EXERCISE BRIEF:
Of the entries below, copy only those lines that contain the word "MTAP".

### RECORD EXCERPTS

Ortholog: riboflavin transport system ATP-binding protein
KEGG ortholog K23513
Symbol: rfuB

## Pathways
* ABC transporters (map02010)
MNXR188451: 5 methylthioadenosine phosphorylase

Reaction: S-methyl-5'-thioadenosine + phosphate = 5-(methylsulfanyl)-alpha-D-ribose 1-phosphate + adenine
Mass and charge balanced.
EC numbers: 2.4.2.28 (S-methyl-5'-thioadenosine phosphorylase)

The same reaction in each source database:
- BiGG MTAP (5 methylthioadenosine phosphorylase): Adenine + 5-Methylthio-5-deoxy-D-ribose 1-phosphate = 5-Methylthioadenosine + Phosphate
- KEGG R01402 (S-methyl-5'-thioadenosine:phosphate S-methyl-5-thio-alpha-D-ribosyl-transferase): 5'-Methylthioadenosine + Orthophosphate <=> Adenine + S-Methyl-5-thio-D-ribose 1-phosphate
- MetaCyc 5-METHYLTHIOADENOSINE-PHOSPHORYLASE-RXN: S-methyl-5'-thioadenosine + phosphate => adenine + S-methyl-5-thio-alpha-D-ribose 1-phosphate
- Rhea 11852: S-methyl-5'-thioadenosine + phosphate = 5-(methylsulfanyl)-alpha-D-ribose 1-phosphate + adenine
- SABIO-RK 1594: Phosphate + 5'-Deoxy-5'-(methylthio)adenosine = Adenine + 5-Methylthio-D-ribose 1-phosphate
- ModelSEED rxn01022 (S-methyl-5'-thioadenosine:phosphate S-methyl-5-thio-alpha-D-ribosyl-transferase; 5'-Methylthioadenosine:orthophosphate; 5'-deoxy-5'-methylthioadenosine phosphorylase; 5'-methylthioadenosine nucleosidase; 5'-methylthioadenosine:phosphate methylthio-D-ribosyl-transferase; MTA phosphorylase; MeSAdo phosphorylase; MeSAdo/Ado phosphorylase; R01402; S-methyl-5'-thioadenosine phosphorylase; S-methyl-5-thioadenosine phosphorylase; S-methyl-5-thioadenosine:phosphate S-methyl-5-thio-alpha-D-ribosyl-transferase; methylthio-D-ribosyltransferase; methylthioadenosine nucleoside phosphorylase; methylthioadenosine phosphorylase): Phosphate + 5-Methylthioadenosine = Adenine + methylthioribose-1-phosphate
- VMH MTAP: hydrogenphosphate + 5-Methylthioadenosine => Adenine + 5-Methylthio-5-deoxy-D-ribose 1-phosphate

######
### RECORD EXCERPTS

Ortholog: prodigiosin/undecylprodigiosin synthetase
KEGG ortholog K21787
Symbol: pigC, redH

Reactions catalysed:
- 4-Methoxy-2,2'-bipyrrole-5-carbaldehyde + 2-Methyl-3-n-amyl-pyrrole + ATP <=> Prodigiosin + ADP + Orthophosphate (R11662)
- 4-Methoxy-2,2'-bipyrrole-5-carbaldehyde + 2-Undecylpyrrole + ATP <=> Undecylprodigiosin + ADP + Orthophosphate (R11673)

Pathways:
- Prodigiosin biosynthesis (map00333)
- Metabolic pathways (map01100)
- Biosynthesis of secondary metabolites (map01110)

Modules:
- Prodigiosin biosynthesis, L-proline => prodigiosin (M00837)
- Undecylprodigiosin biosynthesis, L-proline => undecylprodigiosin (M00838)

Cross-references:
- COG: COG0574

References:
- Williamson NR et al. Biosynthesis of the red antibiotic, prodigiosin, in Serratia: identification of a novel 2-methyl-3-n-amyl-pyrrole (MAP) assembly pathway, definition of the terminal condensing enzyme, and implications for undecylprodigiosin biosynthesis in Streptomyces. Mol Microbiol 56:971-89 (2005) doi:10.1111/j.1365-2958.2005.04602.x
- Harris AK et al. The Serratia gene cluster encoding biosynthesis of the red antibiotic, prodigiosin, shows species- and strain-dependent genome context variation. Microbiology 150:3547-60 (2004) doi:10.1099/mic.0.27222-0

######

OUTPUT FOR THIS EXERCISE:
- BiGG MTAP (5 methylthioadenosine phosphorylase): Adenine + 5-Methylthio-5-deoxy-D-ribose 1-phosphate = 5-Methylthioadenosine + Phosphate
- VMH MTAP: hydrogenphosphate + 5-Methylthioadenosine => Adenine + 5-Methylthio-5-deoxy-D-ribose 1-phosphate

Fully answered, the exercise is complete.